Lazio-Como, Dia: “Rialziamo la testa. Il gol arriverà, adesso inizia un altro campionato…”

Lazio-Como, vigilia. A parlare è Boulaye Dia, nel match program ai microfoni di Lazio Style

“Dobbiamo rialzare la testa, pensando subito a battere il Como per dimenticare la sconfitta nel derby e ripartire. Dobbiamo portare a casa i tre punti. Ci aspettiamo 90′ difficili e intensi, come quelli nel girone di andata, quando abbiamo vinto segnando cinque gol. Non sarà lo stesso tipo di partita ma giochiamo in casa e vogliamo un successo davanti ai nostri tifosi”.

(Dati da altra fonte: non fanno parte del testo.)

pyruvate metabolism in Arabidopsis thaliana
Subsystem of Arnold2014_fum2_Cntl_Loopless (HAHerrmann/FluxSamplingCol0Fum2), a genome-scale metabolic model of Arabidopsis thaliana. It holds 19 reactions and 24 genes.

- NADPH + Oxaloacetate => Malate + NADP+ in the cytosol. Mal dehydrogenase (EC 1.1.1.82), encoded by AT5G58330. Closed in the default model.
- Malate + NADP+ + H+, proton => CO2, carbon dioxide + Pyruvate + NADPH in the cytosol. Mal dehydrogenase (EC 1.1.1.40), encoded by 4*(NADP-ME1 or NADP-ME2 or NADP-ME3). Closed in the default model.
- Oxaloacetate + NADPH + H+, proton => NADP+ + Malate in the mitochondrion. Mal dehydrogenase (EC 1.1.1.82), encoded by AT5G58330.
- NADP+ + Isocitrate => CO2, carbon dioxide + NADPH + alpha-Ketoglutarate, 2-Oxoglutarate in the mitochondrion. iCit dehydrogenase (EC 1.1.1.42), encoded by AT5G14590. Closed in the default model.
- ATP + Pyruvate + Orthophosphate => Phosphoenolpyruvate + Diphosphate, Pyrophosphate + 2 H+, proton + Adenosine 5-phosphate in the chloroplast. Pyr phosphate dikinase (EC 2.7.9.1), encoded by PPDK. Closed in the default model.
- Oxaloacetate + NADPH + H+, proton => Malate + NADP+ in the chloroplast. Mal dehydrogenase (EC 1.1.1.82), encoded by AT5G58330. Closed in the default model.
- Malate + NADP+ => NADPH + CO2, carbon dioxide + Pyruvate in the chloroplast. Mal dehydrogenase (EC 1.1.1.40), encoded by 4*(NADP-ME2 or NADP-ME3 or NADP-ME4). Closed in the default model.
- NAD+ + Malate => Oxaloacetate + NADH + H+, proton in the chloroplast. Mal dehydrogenase (EC 1.1.1.37), encoded by mMDH1 or MDH or PMDH1 or c-NAD-MDH1 or PMDH2. Closed in the default model.
- Acetyl-Coenzyme A + Oxaloacetate + H2O, water => Citrate + CoA + H+, proton in the chloroplast. Cit synthase (EC 2.3.3.1), encoded by ATCS. Closed in the default model.
- Citrate => H2O, water + cis-Aconitate in the chloroplast. Aconitase dehydration (EC 4.2.1.3), encoded by ACO3 or ACO2. Closed in the default model.
- H2O, water + cis-Aconitate => Isocitrate in the chloroplast. Aconitase hydration (EC 4.2.1.3), encoded by ACO3 or ACO2. Closed in the default model.
- NADP+ + Isocitrate => NADPH + CO2, carbon dioxide + alpha-Ketoglutarate, 2-Oxoglutarate in the chloroplast. iCit dehydrogenase (EC 1.1.1.42), encoded by cICDH or AT5G14590 or ICDH. Closed in the default model.
- H2O, water + Oxaloacetate + Acetyl-Coenzyme A => H+, proton + Citrate + CoA in the cytosol. Cit synthase (EC 2.3.3.1), encoded by CSY2 or CSY3. Closed in the default model.
- Citrate => H2O, water + cis-Aconitate in the cytosol. Aconitase dehydration (EC 4.2.1.3), encoded by ACO1 or ACO3 or ACO2.
- H2O, water + cis-Aconitate => Isocitrate in the cytosol. Aconitase hydration (EC 4.2.1.3), encoded by ACO1 or ACO3 or ACO2. Closed in the default model.
- H+, proton + NAD+ + Isocitrate => CO2, carbon dioxide + NADH + alpha-Ketoglutarate, 2-Oxoglutarate in the cytosol. iCit dehydrogenase (EC 1.1.1.41), encoded by IDH-IV. Closed in the default model.
- H+, proton + Isocitrate + NADP+ => CO2, carbon dioxide + NADPH + alpha-Ketoglutarate, 2-Oxoglutarate in the cytosol. iCit dehydrogenase (EC 1.1.1.42), encoded by cICDH.
- Isocitrate => Succinate + Glyoxylate in the cytosol. iCit lyase (EC 4.1.3.1), encoded by ICL.
- Glyoxylate + H2O, water + Acetyl-Coenzyme A => Malate + H+, proton + CoA in the cytosol. Mal synthase (EC 2.3.3.9), encoded by MLS.

Genes: PPDK, 4*, NADP-ME1, NADP-ME2, NADP-ME3, NADP-ME4, mMDH1, MDH, PMDH1, c-NAD-MDH1, PMDH2, AT5G58330, CSY2, CSY3, ATCS, ACO1, ACO3, ACO2, IDH-IV, cICDH, AT5G14590, ICDH, ICL, MLS
Lysine/Cadaverine antiporter (periplasm) | 1,5-Diaminopentane [cytosol] + H+ [periplasm] + lys-L [periplasm] -> H+ [cytosol] + 1,5-Diaminopentane [periplasm] + lys-L [cytosol] | several | - | - | -
L-lysine transport out via proton antiport (cytoplasm to periplasm) | lys-L [cytosol] + H+ [periplasm] -> H+ [cytosol] + lys-L [periplasm] | several | - | - | -
L-lysine transport via ABC system (periplasm) | ATP C10H12N5O13P3 [cytosol] + H2O [cytosol] + lys-L [periplasm] -> ADP C10H12N5O10P2 [cytosol] + H+ [cytosol] + Phosphate [cytosol] + lys-L [cytosol] | several | 3.6.3.21 | - | -
L-lysine transport in via proton symport (periplasm) | H+ [periplasm] + lys-L [periplasm] -> H+ [cytosol] + lys-L [cytosol] | several | - | - | -
D-carnitine transport via ABC system (periplasm) | ATP C10H12N5O13P3 [cytosol] + H2O [cytosol] + crn-D [periplasm] -> ADP C10H12N5O10P2 [cytosol] + H+ [cytosol] + crn-D [cytosol] + Phosphate [cytosol] | several | - | - | -
D-carnitine outward transport (H+ antiport) | crn-D [periplasm] + H+ [periplasm] <-> H+ [cytosol] + crn-D [cytosol] | several | - | - | -
L-carnitine/D-carnitine antiporter (periplasm) | crn-D [cytosol] + L-Carnitine [periplasm] -> crn-D [periplasm] + L-Carnitine [cytosol] | several | - | - | -
Formate transport via proton symport (uptake only, periplasm) | Formate [periplasm] + H+ [periplasm] -> H+ [cytosol] + Formate [cytosol] | several | - | - | -
Formate transport via diffusion (cytoplasm to periplasm) | Formate [cytosol] -> Formate [periplasm] | several | - | - | -
Glutathione export via ABC system (cytoplasm to periplasm) | ATP C10H12N5O13P3 [cytosol] + Reduced glutathione [cytosol] + H2O [cytosol] -> ADP C10H12N5O10P2 [cytosol] + H+ [cytosol] + Phosphate [cytosol] + Reduced glutathione [periplasm] | several | - | - | -
Reduced glutathione via ABC system (periplasm) | ATP C10H12N5O13P3 [cytosol] + H2O [cytosol] + Reduced glutathione [periplasm] -> Reduced glutathione [cytosol] + ADP C10H12N5O10P2 [cytosol] + H+ [cytosol] + Phosphate [cytosol] | several | - | - | -
Indole transport via proton symport, irreversible (periplasm) | H+ [cytosol] + Indole [cytosol] -> Indole [periplasm] + H+ [periplasm] | several | - | - | -
Indole transport via proton symport, reversible (periplasm) | H+ [periplasm] + Indole [periplasm] <-> Indole [cytosol] + H+ [cytosol] | several | - | - | -
Lactose transport via proton aniport (periplasm) | Lactose C12H22O11 [cytosol] + H+ [periplasm] -> H+ [cytosol] + Lactose C12H22O11 [periplasm] | several | - | - | -
Lactose transport via proton symport (periplasm) | H+ [periplasm] + Lactose C12H22O11 [periplasm] <-> H+ [cytosol] + Lactose C12H22O11 [cytosol] | several | - | - | -
Spermidine transport via ABC system (periplasm) | ATP C10H12N5O13P3 [cytosol] + H2O [cytosol] + Spermidine [periplasm] -> ADP C10H12N5O10P2 [cytosol] + H+ [cytosol] + Spermidine [cytosol] + Phosphate [cytosol] | several | 3.6.3.31 | - | -
Spermidine transport out via proton antiport (periplasm) | Spermidine [cytosol] + H+ [periplasm] -> Spermidine [periplasm] + H+ [cytosol] | several | - | - | -
L-threonine transport via ABC system (periplasm) | ATP C10H12N5O13P3 [cytosol] + H2O [cytosol] + thr-L [periplasm] -> ADP C10H12N5O10P2 [cytosol] + thr-L [cytosol] + H+ [cytosol] + Phosphate [cytosol] | several | - | - | -
L-threonine efflux transport via proton antiport (periplasm) | thr-L [cytosol] + H+ [periplasm] -> H+ [cytosol] + thr-L [periplasm] | several | - | - | -
L-threonine reversible transport via proton symport (periplasm) | H+ [periplasm] + thr-L [periplasm] <-> thr-L [cytosol] + H+ [cytosol] | several | - | - | -
L-threonine  via sodium symport (periplasm) | Sodium [periplasm] + thr-L [periplasm] -> thr-L [cytosol] + Sodium [cytosol] | several | - | - | -
# Glycolysis / Gluconeogenesis - Enterobacter roggenkampii 35734
KEGG pathway ecls00010
Organism: Enterobacter roggenkampii 35734 (Prokaryotes > Bacteria > Enterobacteria > Enterobacter)
Class: Metabolism > Carbohydrate metabolism

Glycolysis is the process of converting glucose into pyruvate and generating small amounts of ATP (energy) and NADH (reducing power). It is a central pathway that produces important precursor metabolites: six-carbon compounds of glucose-6P and fructose-6P and three-carbon compounds of glycerone-P, glyceraldehyde-3P, glycerate-3P, phosphoenolpyruvate, and pyruvate. Acetyl-CoA, another important precursor metabolite, is produced by oxidative decarboxylation of pyruvate. When the enzyme genes of this pathway are examined in completely sequenced genomes, the reaction steps of three-carbon compounds from glycerone-P to pyruvate form a conserved core module, which is found in almost all organisms and which sometimes contains operon structures in bacterial genomes. Gluconeogenesis is a synthesis pathway of glucose from noncarbohydrate precursors. It is essentially a reversal of glycolysis with minor variations of alternative paths.

[Glycolysis (Embden-Meyerhof pathway), glucose => pyruvate (module M00001, complete in this genome)]
Step 1: alpha-D-Glucose => alpha-D-Glucose 6-phosphate. ATP + alpha-D-Glucose <=> ADP + alpha-D-Glucose 6-phosphate (R01786, EC 2.7.1.2). Catalysed by glucokinase: glk (LI67_017190).
Step 2: alpha-D-Glucose 6-phosphate <=> D-Fructose 6-phosphate (R13199, EC 5.3.1.9). Catalysed by glucose-6-phosphate isomerase: pgi (LI67_002185).
Step 3: D-Fructose 6-phosphate => D-Fructose 1,6-bisphosphate. ATP + D-Fructose 6-phosphate <=> ADP + D-Fructose 1,6-bisphosphate (R00756, EC 2.7.1.11). Catalysed by 6-phosphofructokinase 1: LI67_023905; 6-phosphofructokinase 2: LI67_010180.
Step 4: D-Fructose 1,6-bisphosphate <=> Glycerone phosphate + D-Glyceraldehyde 3-phosphate (R01068, EC 4.1.2.13). Catalysed by fructose-bisphosphate aldolase, class II: LI67_002635, LI67_019645; fructose-bisphosphate aldolase, class I: LI67_015915.
Step 5: Glycerone phosphate <=> D-Glyceraldehyde 3-phosphate. D-Glyceraldehyde 3-phosphate <=> Glycerone phosphate (R01015, EC 5.3.1.1). Catalysed by triosephosphate isomerase (TIM): LI67_023885.
Step 6: D-Glyceraldehyde 3-phosphate <=> 3-Phospho-D-glyceroyl phosphate. D-Glyceraldehyde 3-phosphate + Orthophosphate + NAD+ <=> 3-Phospho-D-glyceroyl phosphate + NADH + H+ (R01061, EC 1.2.1.12). Catalysed by glyceraldehyde 3-phosphate dehydrogenase (phosphorylating): LI67_015100, LI67_012715, LI67_009955.
Step 7: 3-Phospho-D-glyceroyl phosphate <=> 3-Phospho-D-glycerate. ATP + 3-Phospho-D-glycerate <=> ADP + 3-Phospho-D-glyceroyl phosphate (R01512, EC 2.7.2.3). Catalysed by phosphoglycerate kinase: LI67_019650.
Step 8: 3-Phospho-D-glycerate <=> 2-Phospho-D-glycerate. 2-Phospho-D-glycerate <=> 3-Phospho-D-glycerate (R01518, EC 5.4.2.11, 5.4.2.12). Catalysed by 2,3-bisphosphoglycerate-dependent phosphoglycerate mutase: gpmA (LI67_007440); 2,3-bisphosphoglycerate-independent phosphoglycerate mutase: LI67_001555; 2,3-bisphosphoglycerate-dependent phosphoglycerate mutase: LI67_004275.
Step 9: 2-Phospho-D-glycerate <=> Phosphoenolpyruvate. 2-Phospho-D-glycerate <=> Phosphoenolpyruvate + H2O (R00658, EC 4.2.1.11). Catalysed by enolase 1/2/3: eno (LI67_019105).
Step 10: Phosphoenolpyruvate => Pyruvate. ATP + Pyruvate <=> ADP + Phosphoenolpyruvate (R00200, EC 2.7.1.40). Catalysed by pyruvate kinase: LI67_010425, LI67_012325.

[Gluconeogenesis, oxaloacetate => fructose-6P (module M00003, complete in this genome)]
Step 1: Oxaloacetate => Phosphoenolpyruvate. ATP + Oxaloacetate <=> ADP + Phosphoenolpyruvate + CO2 (R00341, EC 4.1.1.49). Catalysed by phosphoenolpyruvate carboxykinase (ATP): LI67_022540.
Step 2: Phosphoenolpyruvate <=> 2-Phospho-D-glycerate. Reaction R00658 (eno), as in step 9 of module M00001.
Step 3: 2-Phospho-D-glycerate <=> 3-Phospho-D-glycerate. Reaction R01518 (gpmA, LI67_001555, LI67_004275), as in step 8 of module M00001.
Step 4: 3-Phospho-D-glycerate <=> 3-Phospho-D-glyceroyl phosphate. Reaction R01512 (LI67_019650), as in step 7 of module M00001.
Step 5: 3-Phospho-D-glyceroyl phosphate <=> D-Glyceraldehyde 3-phosphate. Reaction R01061 (LI67_015100, LI67_012715, LI67_009955), as in step 6 of module M00001.
Step 6: D-Glyceraldehyde 3-phosphate <=> Glycerone phosphate. Reaction R01015 (LI67_023885), as in step 5 of module M00001.
Step 7: Glycerone phosphate + D-Glyceraldehyde 3-phosphate <=> D-Fructose 1,6-bisphosphate. Reaction R01068 (LI67_002635, LI67_019645, LI67_015915), as in step 4 of module M00001.
Step 8: D-Fructose 1,6-bisphosphate => D-Fructose 6-phosphate. D-Fructose 1,6-bisphosphate + H2O <=> D-Fructose 6-phosphate + Orthophosphate (R00762, EC 3.1.3.11). Catalysed by fructose-1,6-bisphosphatase II: LI67_023865; fructose-1,6-bisphosphatase I: LI67_003410.

[Pyruvate oxidation, pyruvate => acetyl-CoA (module M00307, complete in this genome)]
Step 1: Pyruvate + Thiamin diphosphate => 2-(alpha-Hydroxyethyl)thiamine diphosphate. Pyruvate + Thiamin diphosphate <=> 2-(alpha-Hydroxyethyl)thiamine diphosphate + CO2 (R00014, EC 1.2.4.1). Catalysed by pyruvate dehydrogenase E1 component: aceE (LI67_004770).
Step 2: 2-(alpha-Hydroxyethyl)thiamine diphosphate + Enzyme N6-(lipoyl)lysine <=> [Dihydrolipoyllysine-residue acetyltransferase] S-acetyldihydrolipoyllysine + Thiamin diphosphate (R03270, EC 1.2.4.1). Catalysed by pyruvate dehydrogenase E1 component: aceE.
Step 3: [Dihydrolipoyllysine-residue acetyltransferase] S-acetyldihydrolipoyllysine <=> Acetyl-CoA + Enzyme N6-(dihydrolipoyl)lysine. Acetyl-CoA + Enzyme N6-(dihydrolipoyl)lysine <=> CoA + [Dihydrolipoyllysine-residue acetyltransferase] S-acetyldihydrolipoyllysine (R02569, EC 2.3.1.12). Catalysed by pyruvate dehydrogenase E2 component (dihydrolipoyllysine-residue acetyltransferase): aceF (LI67_004775).
- Alternative to steps 1-3: Pyruvate => Acetyl-CoA. Pyruvate + CoA + NAD+ <=> Acetyl-CoA + CO2 + NADH + H+ (R00209, EC 1.2.1.104). Catalysed by pyruvate dehydrogenase E1 component: aceE; dihydrolipoyl dehydrogenase: LI67_004780; pyruvate dehydrogenase E2 component (dihydrolipoyllysine-residue acetyltransferase): aceF. Alternatively: 2 Reduced ferredoxin + Acetyl-CoA + CO2 + 2 H+ <=> 2 Oxidized ferredoxin + Pyruvate + CoA (R01196, EC 1.2.7.1). Catalysed by pyruvate-ferredoxin/flavodoxin oxidoreductase: LI67_013735. Alternatively: Pyruvate + CoA + Oxidized flavodoxin <=> Acetyl-CoA + CO2 + Reduced flavodoxin (R10866, EC 1.2.8.1). Catalysed by pyruvate-ferredoxin/flavodoxin oxidoreductase: LI67_013735.
Step 4: Enzyme N6-(dihydrolipoyl)lysine <=> Enzyme N6-(lipoyl)lysine. Enzyme N6-(dihydrolipoyl)lysine + NAD+ <=> Enzyme N6-(lipoyl)lysine + NADH + H+ (R07618, EC 1.8.1.4). Catalysed by dihydrolipoyl dehydrogenase: LI67_004780.

[Further reactions]
- alpha-D-Glucose <=> beta-D-Glucose (R01602, EC 5.1.3.3). Catalysed by aldose 1-epimerase: galM (LI67_007445).
- beta-D-Glucose => beta-D-Glucose 6-phosphate. ATP + beta-D-Glucose <=> ADP + beta-D-Glucose 6-phosphate (R01600, EC 2.7.1.2). Catalysed by glucokinase: glk.
- alpha-D-Glucose 6-phosphate <=> beta-D-Glucose 6-phosphate (R02739, EC 5.1.3.15, 5.3.1.9). Catalysed by glucose-6-phosphate 1-epimerase: LI67_009950; glucose-6-phosphate isomerase: pgi.
- alpha-D-Glucose 6-phosphate <=> beta-D-Fructose 6-phosphate (R02740, EC 5.3.1.9). Catalysed by glucose-6-phosphate isomerase: pgi.
- Acetate => Acetyl-CoA. ATP + Acetate + CoA <=> AMP + Diphosphate + Acetyl-CoA (R00235, EC 6.2.1.1). Catalysed by acetyl-CoA synthetase: LI67_002590.
- Acetaldehyde <=> Acetate. Acetaldehyde + NAD+ + H2O <=> Acetate + NADH + H+ (R00710, EC 1.2.1.3). Catalysed by aldehyde dehydrogenase (NAD+): LI67_003815.
- Acetaldehyde <=> Acetate. Acetaldehyde + NADP+ + H2O <=> Acetate + NADPH + H+ (R00711, EC 1.2.1.-). Catalysed by aldehyde dehydrogenase: LI67_001655.
- Ethanol <=> Acetaldehyde. Ethanol + NADP+ <=> Acetaldehyde + NADPH + H+ (R00746, EC 1.1.1.2). Catalysed by alcohol/geraniol dehydrogenase (NADP+): LI67_021560.
- Ethanol <=> Acetaldehyde. Ethanol + NAD+ <=> Acetaldehyde + NADH + H+ (R00754, EC 1.1.1.1). Catalysed by S-(hydroxymethyl)glutathione dehydrogenase / alcohol dehydrogenase: LI67_015005; acetaldehyde dehydrogenase / alcohol dehydrogenase: LI67_013195; alcohol dehydrogenase, propanol-preferring: adhP (LI67_014215).
- D-Glucose 1-phosphate => alpha-D-Glucose. D-Glucose 1-phosphate + H2O <=> alpha-D-Glucose + Orthophosphate (R00947, EC 3.1.3.10). Catalysed by glucose-1-phosphatase: LI67_009175; glucose-1-phosphatase: LI67_024230.
- D-Glucose 1-phosphate <=> alpha-D-Glucose 6-phosphate (R00959, EC 5.4.2.2). Catalysed by phosphoglucomutase: LI67_007195.
- D-Glucose => alpha-D-Glucose 6-phosphate. Protein N(pi)-phospho-L-histidine + D-Glucose <=> Protein histidine + alpha-D-Glucose 6-phosphate (R02738, EC 2.7.1.199). Catalysed by sugar PTS system EIIA component: LI67_017325; glucose PTS system EIICB or EIICBA component: LI67_009675; maltose/glucose PTS system EIICB component: LI67_010750, LI67_017900, LI67_019090; glucose PTS system EIICBA or EIICB component: LI67_006330.
- Salicin => Salicin 6-phosphate. Protein N(pi)-phospho-L-histidine + Salicin <=> Protein histidine + Salicin 6-phosphate (R04394, EC 2.7.1.-). Catalysed by beta-glucoside (arbutin/salicin/cellobiose) PTS system EIICB component: LI67_018835; sugar PTS system EIIA component: LI67_017325.
- Salicin 6-phosphate => beta-D-Glucose 6-phosphate. Salicin 6-phosphate + H2O <=> Salicyl alcohol + beta-D-Glucose 6-phosphate (R05134, EC 3.2.1.86). Catalysed by 6-phospho-beta-glucosidase: LI67_010130; 6-phospho-beta-glucosidase: LI67_016105, LI67_019560, LI67_018840, LI67_007800, LI67_017515, LI67_001110.
- Arbutin => Arbutin 6-phosphate. Protein N(pi)-phospho-L-histidine + Arbutin <=> Protein histidine + Arbutin 6-phosphate (R05132, EC 2.7.1.-). Catalysed by beta-glucoside (arbutin/salicin/cellobiose) PTS system EIICB component: LI67_018835; sugar PTS system EIIA component: LI67_017325.
- Arbutin 6-phosphate => beta-D-Glucose 6-phosphate. Arbutin 6-phosphate + H2O <=> Hydroquinone + beta-D-Glucose 6-phosphate (R05133, EC 3.2.1.86). Catalysed by 6-phospho-beta-glucosidase: LI67_010130; 6-phospho-beta-glucosidase: LI67_016105, LI67_019560, LI67_018840, LI67_007800, LI67_017515, LI67_001110.

[Compounds on the map]
Pyruvate; Acetyl-CoA; D-Glucose; Acetate; Oxaloacetate; Thiamin diphosphate; Phosphoenolpyruvate; Acetaldehyde; D-Fructose 6-phosphate; D-Glucose 1-phosphate; Glycerone phosphate; D-Glyceraldehyde 3-phosphate; (S)-Lactate; 3-Phospho-D-glycerate; beta-D-Glucose; 3-Phospho-D-glyceroyl phosphate; alpha-D-Glucose; D-Fructose 1,6-bisphosphate; Ethanol; 2-Phospho-D-glycerate; alpha-D-Glucose 6-phosphate; 2,3-Bisphospho-D-glycerate; beta-D-Glucose 6-phosphate; Salicin; 2-(alpha-Hydroxyethyl)thiamine diphosphate; Arbutin; Arbutin 6-phosphate; Salicin 6-phosphate; Enzyme N6-(lipoyl)lysine; Enzyme N6-(dihydrolipoyl)lysine; [Dihydrolipoyllysine-residue acetyltransferase] S-acetyldihydrolipoyllysine

[Modules complete in this genome]
- Glycolysis, core module involving three-carbon compounds (M00002)
- Gluconeogenesis, oxaloacetate => fructose-6P (M00003)
- Glycolysis (Embden-Meyerhof pathway), glucose => pyruvate (M00001)
- Pyruvate oxidation, pyruvate => acetyl-CoA (M00307)

[Related pathways]
- Citrate cycle (TCA cycle); Pentose phosphate pathway; Starch and sucrose metabolism; Pyruvate metabolism; Propanoate metabolism; Carbon fixation by Calvin cycle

“Ora arriveranno impegni più difficili rispetto alle prime 19 gare perché nel girone di ritorno i punti pesano tanto, ci si gioca la stagione. Tutte le partite sono dure, con le vittorie che diventano ancora più importanti rispetto a qualche mese fa. Ho tanta esperienza, so che devo aspettare pazientemente, rimanere sereno e provarci sempre in ogni partita, lavorando tutti i giorni per aiutare la squadra, l’aspetto prioritario. Il gol prima o poi arriverà, ne sono sicuro. A Roma ho trovato un grande gruppo e un bell’ambiente, compresa la città. Sto bene e sono molto felice di essere qui”.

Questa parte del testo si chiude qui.